Ve onu bunu geçtim, kağıt bilet konuldu. Ne kadar dün gece itibariyle kaldırılmış olsa(Zaten geçici olduğu fiyatlarının normal fiyatlardan ucuz olmasından belliydi) da gerçekten ilginçti. Aslında kağıt bilet belli yönlerden pratiktir ama özellikle sahtesinin yapılması sorunu en büyük dezavantajı oldu. Biletçilerin olduğu dönem nasıldı bilemem ama biletçiler kaldırıldıktan sonra Kentkart gelene kadar sürekli değişen biletler vardır sonuçta.

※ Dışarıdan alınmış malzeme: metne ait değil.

43. 2-Dehydro-L-gulonate reductase to gluconate (NADH)
   2-Dehydro-L-gulonate + H+ + NADH → D-Gluconate + NAD+  (cytosol)
   Genes: yiaE [SDY_4350]

44. Gluconokinase, EC 2.7.1.12
   ATP + D-Gluconate → 6-Phospho-D-gluconate + ADP + H+  (cytosol)
   Genes: gntK [SDY_3588]

45. 2-Dehydro-L-gulonate reductase to gluconate (NADPH)
   2-Dehydro-L-gulonate + H+ + NADPH → D-Gluconate + NADP+  (cytosol)
   Genes: yiaE [SDY_4350]

46. 2-dehydro-L-gulonate reductase (NADH)
   2-Dehydro-L-gulonate + H+ + NADH → L-Idonate + NAD+  (cytosol)
   Genes: yiaE [SDY_4350]

47. 2-dehydro-L-gulonate reductase (NADPH)
   2-Dehydro-L-gulonate + H+ + NADPH → L-Idonate + NADP+  (cytosol)
   Genes: yiaE [SDY_4350]

48. 2,5-diketo-D-gluconate reductase (NADH)
   2,5-diketo-D-gluconate + H+ + NADH → 5-Dehydro-D-gluconate + NAD+  (cytosol)
   Genes: yiaE [SDY_4350]

49. 2,5-diketo-D-gluconate reductase (NADPH), EC 1.1.1, 1.1.1.215
   2,5-diketo-D-gluconate + H+ + NADPH → 5-Dehydro-D-gluconate + NADP+  (cytosol)
   Genes: yiaE [SDY_4350]

50. D(-)-tartrate dehydratase, EC 4.2.1.81
   D-tartrate → H2O + Oxaloacetate  (cytosol)
   Genes: fumA [SDY_1828]

51. L-fucose isomerase, EC 5.3.1.3
   L-Fucose ⇌ L-fuculose  (cytosol)
   Genes: fucI [SDY_3020]

52. L-fuculokinase, EC 2.7.1.51
   ATP + L-fuculose → ADP + L-Fuculose 1-phosphate + H+  (cytosol)
   Genes: fucK [SDY_3021]

53. L-fuculose 1-phosphate aldolase, EC 4.1.2.17
   L-Fuculose 1-phosphate ⇌ Dihydroxyacetone phosphate + L-Lactaldehyde  (cytosol)
   Genes: fucA [SDY_3017]

54. Glycerol-3-phosphate dehydrogenase (NADP), EC 1.1.1.94
   Glycerol 3-phosphate + NADP+ ⇌ Dihydroxyacetone phosphate + H+ + NADPH  (cytosol)
   Genes: gpsA [SDY_4041]

55. Rhamnulose-1-phosphate aldolase, EC 4.1.2.19
   L-Rhamnulose 1-phosphate ⇌ Dihydroxyacetone phosphate + L-Lactaldehyde  (cytosol)
   Genes: rhaD [SDY_3844]

56. Lacaldehyde reductase (S-propane-1,2-diol forming), EC 1.1.1.77
   H+ + L-Lactaldehyde + NADH ⇌ (S)-Propane-1,2-diol + NAD+  (cytosol)
   Genes: fucO [SDY_3016]

57. Fructose-1-phosphate kinase, EC 2.7.1.56
   ATP + D-Fructose 1-phosphate → ADP + D-Fructose 1,6-bisphosphate + H+  (cytosol)
   Genes: fruK [SDY_2316]

58. Glycerol-2-phosphate phosphatase, EC 3.1.3.19
   Glycerol 2-phosphate + H2O → Glycerol + Phosphate  (cytosol)
   Genes: suhB [SDY_2729]

59. Glycerol dehydrogenase, EC 1.1.1.6
   Glycerol + NAD+ → Dihydroxyacetone + H+ + NADH  (cytosol)
   Genes: gldA [SDY_3780]

60. Glycerol kinase, EC 2.7.1.30
   ATP + Glycerol → ADP + Glycerol 3-phosphate + H+  (cytosol)
   Genes: glpK [SDY_3818]

61. Glycerol-3-phosphatase, EC 3.1.3.2, 3.1.3.21
   Glycerol 3-phosphate + H2O → Glycerol + Phosphate  (cytosol)
   Genes: ybiV

62. Aldose-1-epimerase, EC 5.1.3.3
   Beta D-Galactose → D-Galactose  (periplasm)
   Genes: galM [SDY_0703]

63. A-galactosidase (melibiose), EC 3.2.1.22
   H2O + Melibiose → D-Galactose + D-Glucose  (cytosol)
   Genes: melA [SDY_4092]

64. Galactokinase, EC 2.7.1.6
   ATP + D-Galactose ⇌ ADP + Alpha-D-Galactose 1-phosphate + H+  (cytosol)
   Genes: galK [SDY_0704]

65. Glucarate dehydratase, EC 4.2.1.40
   D-Glucarate → 5-Dehydro-4-deoxy-D-glucarate + H2O  (cytosol)
   Genes: gudX or gudD

66. 5-dehydro-4-deoxyglucarate aldolase, EC 4.1.2.20
   5-Dehydro-4-deoxy-D-glucarate → 2-Hydroxy-3-oxopropanoate + Pyruvate  (cytosol)
   Genes: yhaF [SDY_3320]

67. Tartronate semialdehyde reductase, EC 1.1.1, 1.1.1.60
   2-Hydroxy-3-oxopropanoate + H+ + NADH ⇌ (R)-Glycerate + NAD+  (cytosol)
   Genes: yhaE [SDY_3319]

68. Galactitol-1-phosphate dehydrogenase, EC 1.1.1.251, 1.1.1.
   Galactitol 1-phosphate + NAD+ ⇌ H+ + NADH + D-Tagatose 6-phosphate  (cytosol)
   Genes: gatD [SDY_2263]

69. Phosphofructokinase, EC 2.7.1.11, 2.7.1.144, 2.7.1.56
   ATP + D-Tagatose 6-phosphate → ADP + H+ + D-Tagatose 1,6-biphosphate  (cytosol)
   Genes: pfkA [SDY_3831]

70. Hydroxypyruvate reductase (NADH), EC 1.1.1.26, 1.1.1.29, 1.1.1.81
   H+ + Hydroxypyruvate + NADH → (R)-Glycerate + NAD+  (cytosol)
   Genes: ycdW [SDY_1004] or yiaE [SDY_4350]

71. Hydroxypyruvate reductase (NADPH), EC 1.1.1, 1.1.1.79, 1.1.1.81
   H+ + Hydroxypyruvate + NADPH → (R)-Glycerate + NADP+  (cytosol)
   Genes: ycdW [SDY_1004] or yiaE [SDY_4350]

72. B-galactosidase, EC 3.2.1.108, 3.2.1.23
   H2O + Lactose → D-Galactose + D-Glucose  (cytosol)
   Genes: lacZ [SDY_0378]

73. B-galactosidase, EC 3.2.1.108, 3.2.1.23
   H2O + Lactose → D-Galactose + D-Glucose  (periplasm)
   Genes: bglX [SDY_2156]

74. Malate decarboxylating oxidoreductase (decarboxylating), EC 1.1.1.83
   D-Malate + NAD+ → CO2 + NADH + Pyruvate  (cytosol)
   Genes: yeaU [SDY_1701]

75. Maltose O-acetyltransferase, EC 2.3.1.79
   Acetyl-CoA + Maltose ⇌ Acetyl-maltose + CoA  (cytosol)
   Genes: ylaD [SDY_0460]

76. 2-methylisocitrate dehydratase, EC 4.2.1.99
   Cis-2-Methylaconitate + H2O ⇌ Methylisocitrate  (cytosol)
   Genes: acnB [SDY_0025]

77. Methylmalonyl-CoA mutase
   Succinyl-CoA → (S)-Methylmalonyl-CoA  (cytosol)
   Genes: scpA

78. Methylmalonyl-CoA decarboxylase, EC 4.1.1.41, 4.1.1.9
   H+ + (S)-Methylmalonyl-CoA → CO2 + Propanoyl-CoA  (cytosol)
   Genes: scpB

79. Phosphate acetyltransferase, EC 2.3.1.222, 2.3.1.8
   Phosphate + Propanoyl-CoA → CoA + Propanoyl phosphate  (cytosol)
   Genes: pta [SDY_2493]

80. Propionate kinase, EC 2.7.2.15
   ADP + Propanoyl phosphate ⇌ ATP + Propionate (n-C3:0)  (cytosol)
   Genes: tdcD [SDY_3307]

81. 2-Oxobutanoate formate lyase, EC 2.3.1, 2.3.1.54
   2-Oxobutanoate + CoA → Formate + Propanoyl-CoA  (cytosol)
   Genes: (pflA [SDY_2359] and pflB [SDY_2358]) or (pflB [SDY_2358] and pflA [SDY_2359] and yfiD [SDY_2822]) or (pflA [SDY_2359] and tdcE [SDY_3306])

82. Formyl-CoA Transferase, EC 2.8.3.16
   Formyl-CoA + Oxalate ⇌ Formate + Oxalyl-CoA  (cytosol)
   Genes: SDY_2572

83. Oxalyl-CoA decarboxylase, EC 4.1.1.8
   H+ + Oxalyl-CoA → CO2 + Formyl-CoA  (cytosol)
   Genes: SDY_2571

84. Phosphoglycolate phosphatase, EC 3.1.3.18
   2-Phosphoglycolate + H2O → Glycolate + Phosphate  (cytosol)
   Genes: gph [SDY_3694]

85. Phytase (periplasm)
   6 H2O + Myo-Inositol hexakisphosphate → Myo-Inositol + 6 Phosphate  (periplasm)
   Genes: appA [SDY_0956]

86. Phosphopentomutase 2 (deoxyribose), EC 5.4.2.7
   2-Deoxy-D-ribose 1-phosphate ⇌ 2-Deoxy-D-ribose 5-phosphate  (cytosol)
   Genes: deoB [SDY_4643]

87. Deoxyribose-phosphate aldolase, EC 4.1.2.4
   2-Deoxy-D-ribose 5-phosphate → Acetaldehyde + Glyceraldehyde 3-phosphate  (cytosol)
   Genes: deoC [SDY_4641]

Bir de 16 yıllık partnerlik bitince 16 yıllık evlilik bitmiş gibi hissettim(Açıkçası eğer gerçekten Kentkart bu tip bir kazık atmışsa doğla karşılarım. Ne kadar doğru olmasa da ben de bunu yapardım). Ben insanların paradan 6 sıfır atıldıktan sonra hala 1 milyon demesi gibi yeni kartlara da Kentkart demeye(yazıyı yazarken bile ulaşım kartı yerine Kentkart yazıyorum farkında olmadan siz düşünün) devam edeceğini düşünüyorum. İlginç bir durum. Alışması zor olacak. Ayrıca kesinlikle Kentkart'ın sesini özleyeceğim. Yenilerin sesleri itici. Her bastığımda kartımın dolu olduğunu bilsem bile boş mu diye düşündürüyor. Bir de kentkart fişlerinin değişmesi de hoşuma gitmedi. kartın koruması ile kartın arasına sokmak eskisinden çok daha kolay olduğundan eski tadı kalmadı(Farkındayım, bu sadece beni ilgilendiren bir durum).
Eshot'a bu kadar saydım ama Eshot'un bazı politikaları hoşuma gitti. Sınav dönemlerinde Tınaztepe Kampüsün o dehşet trafiği için normal Tınaztepe araçların yerleşkeye girmesi fikri zekice bir fikir. Ama siz eninde sonunda yürüyorsunuz o ayrı. Sözel sınavı için orasına gittiğimde gördüğüm trafik anlatılmaz yaşanır. Ayrıca belli araçların seferlerin sıklaştırılması hoş bir ayrıntı(Metro da dahil).
Bir de İzban ve İzmir Metro bence gelecekteki diğer ulaşım sorunları olacak. Zaten kalabalıktı, hala kalabalık, daha da kalabalık olacak. Bakalım yapılacak tramvay nasıl bir etki yaratacak. Doğrusu o da Konak-Karşıyaka arasını bağlamıyor. Kendi ilçe merkezlerinden öteki tarafa (Karşıyaka-->Çiğli ve Konak-->İnciraltı tarafı) gitmesi de garip gelmedi değil. Belki daha sonra birleştirebilirler. Bunu ilerleyen zamanlar gösterecek tabi ki de.
Uzun lafın kısası İzmir'de Eshot ne kadar uğraşırsa uğraşsın o trafik olacak. Bu tamamen çözülebilecek bir durum değil. Hele ki artan nüfusu göz önüne alırsak. Eshot'un bu müdahelesi belli açılardan iyi ama dediğim gibi mükemmel değil. Eshot ile ilgili çok yazdığımı biliyorum ve bir daha geçen seneki gibi bir şey olmadığı sürece de yazmayı düşünmüyorum Eshot ile ilgili. Zaten zaman gösterecek nelerin olacağını.
Not 2: Aslında ben Eshot’tan bugünle ilgili bir şeyler bekliyordum(infografik gibi). Eğer sonra paylaşılırsa yazıya eklerim.